不然何苦计较这等私事?
不过明面上嘛,她却板起脸学着小鬼的语气回敬挖苦:
“怎得?依你之意,我动过心便是有鬼了?你好生霸道。再说,我有没有心上人、有几个、与你何干?”
“你…!我…”
林烟湄语塞当场,她偷摸一回忆,惊觉自己方才说的话预设了立场,而这立场冥冥中要求江晚璃的情只忠于她一人,这不明摆着暴露了自己的小心思嘛,确实不该呀!

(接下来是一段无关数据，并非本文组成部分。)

AGORA2 Hafnia alvei ATCC 51873: Purine catabolism
Organism: Hafnia alvei ATCC 51873
12 reactions and 20 genes.
Reactions are grouped by the subsystem they have in other AGORA2 strains.

- 5-amino-1-(5-phospho-D-ribosyl)imidazole-4-carboxylate + H+ => 5-amino-1-(5-phospho-D-ribosyl)imidazole + CO2 in the cytoplasm. 5aizc decarboxylase (EC 4.1.1.21), encoded by (g.23113.CDS.1637 and g.23113.CDS.1301) or g.23113.CDS.1301 or g.23113.CDS.1637.
- Adenosine + H2O + H+ => Inosine + Ammonium in the cytoplasm. Adenosine Deaminase (EC 3.5.4.4), encoded by g.23113.CDS.181 or g.23113.CDS.4178.
- Inosine + phosphate <=> Hypoxanthine + alpha-D-Ribose 1-phosphate in the cytoplasm. Purine-Nucleoside Phosphorylase (Inosine) (EC 2.4.2.1, 2.4.2.15), encoded by g.23113.CDS.426 or g.23113.CDS.1954 or g.23113.CDS.4319.
- Deoxyinosine + phosphate <=> 2-Deoxy-D-ribose 1-phosphate + Hypoxanthine in the cytoplasm. Purine-Nucleoside Phosphorylase (Deoxyinosine) (EC 2.4.2.1, 2.4.2.4), encoded by g.23113.CDS.1954 or g.23113.CDS.426 or g.23113.CDS.4319.
- 2-deoxyadenosine + phosphate <=> 2-Deoxy-D-ribose 1-phosphate + Adenine in the cytoplasm. Purine-Nucleoside Phosphorylase (Deoxyadenosine) (EC 2.4.2.1), encoded by g.23113.CDS.426 or g.23113.CDS.1954 or g.23113.CDS.4319.
- Deoxyguanosine + phosphate <=> 2-Deoxy-D-ribose 1-phosphate + Guanine in the cytoplasm. Purine-Nucleoside Phosphorylase (Deoxyguanosine) (EC 2.4.2.1, 2.4.2.4), encoded by g.23113.CDS.426 or g.23113.CDS.1954 or g.23113.CDS.4319.
- Guanine + H2O + H+ => Ammonium + Xanthine in the cytoplasm. Guanine Deaminase (EC 3.5.4.3), encoded by g.23113.CDS.4425 or g.23113.CDS.3273 or g.23113.CDS.181 or g.23113.CDS.4178.
- Diphosphate + Xanthosine 5-phosphate <=> 5-Phospho-alpha-D-ribose 1-diphosphate + Xanthine in the cytoplasm. Xanthine phosphoribosyltransferase, reversible (EC 2.4.2.22, 2.4.2.8), encoded by g.23113.CDS.164 or g.23113.CDS.3702.
- H2O + NAD+ + Xanthine => H+ + NADH + Urate in the cytoplasm. Xanthine:NAD+ Oxidoreductase (EC 1.17.1.4), encoded by (g.23113.CDS.327 or g.23113.CDS.3228) and (g.23113.CDS.695 or g.23113.CDS.3335) and g.23113.CDS.614.
- Guanosine + phosphate <=> Guanine + alpha-D-Ribose 1-phosphate in the cytoplasm. Purine-Nucleoside Phosphorylase (Guanosine) (EC 2.4.2.1, 2.4.2.15), encoded by g.23113.CDS.426 or g.23113.CDS.1954 or g.23113.CDS.4319.
- Adenosine + H2O => Adenine + D-ribose in the cytoplasm. adenosine hydrolase (EC 3.2.2.8), encoded by g.23113.CDS.3955 or g.23113.CDS.4333 or g.23113.CDS.4356.
- H2O + IMP => Inosine + phosphate in the cytoplasm. 5-Nucleotidase (IMP) (EC 3.1.3.5, 3.1.3.99), encoded by g.23113.CDS.1992.
Organism: Homo sapiens
Category: Metabolic

## Description
A triglyceride (TG, triacylglycerol, TAG, or triacylglyceride) is an ester derived from glycerol and three fatty acids. Triglycerides are the main constituents of body fat in humans and other animals, as well as vegetable fat. They are also present in the blood to enable the bidirectional transference of adipose fat and blood glucose from the liver, and are a major component of human skin oils. (Wikipedia) De novo biosynthesis of triglycerides is also known as the phosphatidic acid pathway, and it is mainly associated with the liver and adipose tissue. All membrane-localized enzymes are coloured dark green in the image. First, dihydroxyacetone phosphate (or glycerone phosphate) from glycolysis is used by the cytosolic enzyme glycerol-3-phosphate dehydrogenase [NAD(+)] to synthesize sn-glycerol 3-phosphate. Second, the mitochondrial outer membrane enzyme glycerol-3-phosphate acyltransferase esterifies an acyl-group to the sn-1 position of sn-glycerol 3-phosphate to form 1-acyl-sn-glycerol 3-phosphate (lysophosphatidic acid or LPA). The next three steps are localized to the endoplasmic reticulum membrane. The enzyme 1-acyl-sn-glycerol-3-phosphate acyltransferase converts LPA into phosphatidic acid (1,2-diacyl-sn-glycerol 3-phosphate) by esterifying an acyl-group to the sn-2 position of the glycerol backbone. Next, magnesium-dependent phosphatidate phosphatase catalyzes the conversion of phosphatidic acid into diacylglycerol. Last, the enzyme diacylglycerol O-acyltransferase synthesizes triacylglycerol from diacylglycerol and a fatty acyl-CoA.

## Reactions
1. NADH + Dihydroxyacetone phosphate + Hydrogen Ion => NAD + Glycerol 3-phosphate; catalyst: Glycerol-3-phosphate dehydrogenase [NAD(+)], cytoplasmic (GPD1)
2. Docosanoyl-CoA + Glycerol 3-phosphate => Coenzyme A + LPA(22:0/0:0); catalyst: Glycerol-3-phosphate acyltransferase 1, mitochondrial (GPAM)
3. Anteisoheptadecanoyl-CoA + LPA(22:0/0:0) => Coenzyme A + PA(22:0/a-17:0); catalyst: 1-acyl-sn-glycerol-3-phosphate acyltransferase alpha (AGPAT1)
4. Water + PA(22:0/a-17:0) => DG(22:0/a-17:0/0:0) + Phosphate; catalyst: Phosphatidate phosphatase LPIN1 (LPIN1)
5. Stearoyl-CoA + DG(22:0/a-17:0/0:0) => Coenzyme A + TG(22:0/a-17:0/18:0); catalyst: Diacylglycerol O-acyltransferase 1 (DGAT1)

## Linked pathways
Glycolysis via Dihydroxyacetone phosphate

## Proteins
Glycerol-3-phosphate acyltransferase 1, mitochondrial (GPAM, Q9HCL2); Glycerol-3-phosphate dehydrogenase [NAD(+)], cytoplasmic (GPD1, P21695); 1-acyl-sn-glycerol-3-phosphate acyltransferase alpha (AGPAT1, Q99943); Diacylglycerol O-acyltransferase 1 (DGAT1, O75907); Phosphatidate phosphatase LPIN1 (LPIN1, Q14693)

## Metabolites
Anteisoheptadecanoyl-CoA; Coenzyme A; DG(22:0/a-17:0/0:0); Dihydroxyacetone phosphate; Docosanoyl-CoA; Glycerol 3-phosphate; Hydrogen Ion; LPA(22:0/0:0); NAD; NADH; PA(22:0/a-17:0); Phosphate; Stearoyl-CoA; TG(22:0/a-17:0/18:0); Water

## References
PMID 18238778, PMID 21873652, PMID 16214399, PMID 8944226, PMID 24549054, PMID 7772607, PMID 14702039, PMID 17974005

Pathway: De Novo Triacylglycerol Biosynthesis TG(22:0/a-17:0/18:0) (SMP0036399, PW037301)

现下醒过味儿来,她只觉又羞又懊恼,索性破罐子破摔,拂袖直奔门口:
“谁稀罕听你的破事?跟我不相干,我多余听呢,告辞!”
“哈!”
江晚璃粲然失笑,又怕小鬼正苦苦忍受着百般煎熬,忙朗声找补:
“若我心上只住了一位调皮爱赌气的小气鬼呢?你待如何?”
她心道,某人这藏不住心事、困窘欲逃的模样,和被人揪住小尾巴要跳脚的猫儿一样娇憨呢!
这番话过耳的刹那,林烟湄仓惶踏出门的脚步悬滞半空。
江晚璃口中所指,听着怎像是在说她?
可她哪有这般不堪?
哪里小气了!
“蹬蹬蹬…”
悬停的脚结实落了地,还一口气冲下了楼梯。
甭管江晚璃的意中人是不是她,敢这般形容她,她得给人点颜色瞧瞧!
江晚璃听着脚步渐远,丝毫不心急,反而慢悠悠躺倒了。
方才小鬼吃了她的饭后并无离开之意,后来拐弯抹角探听她过往的举动已然表明,林烟湄放不下她,跑下楼充其量是唬人的招数。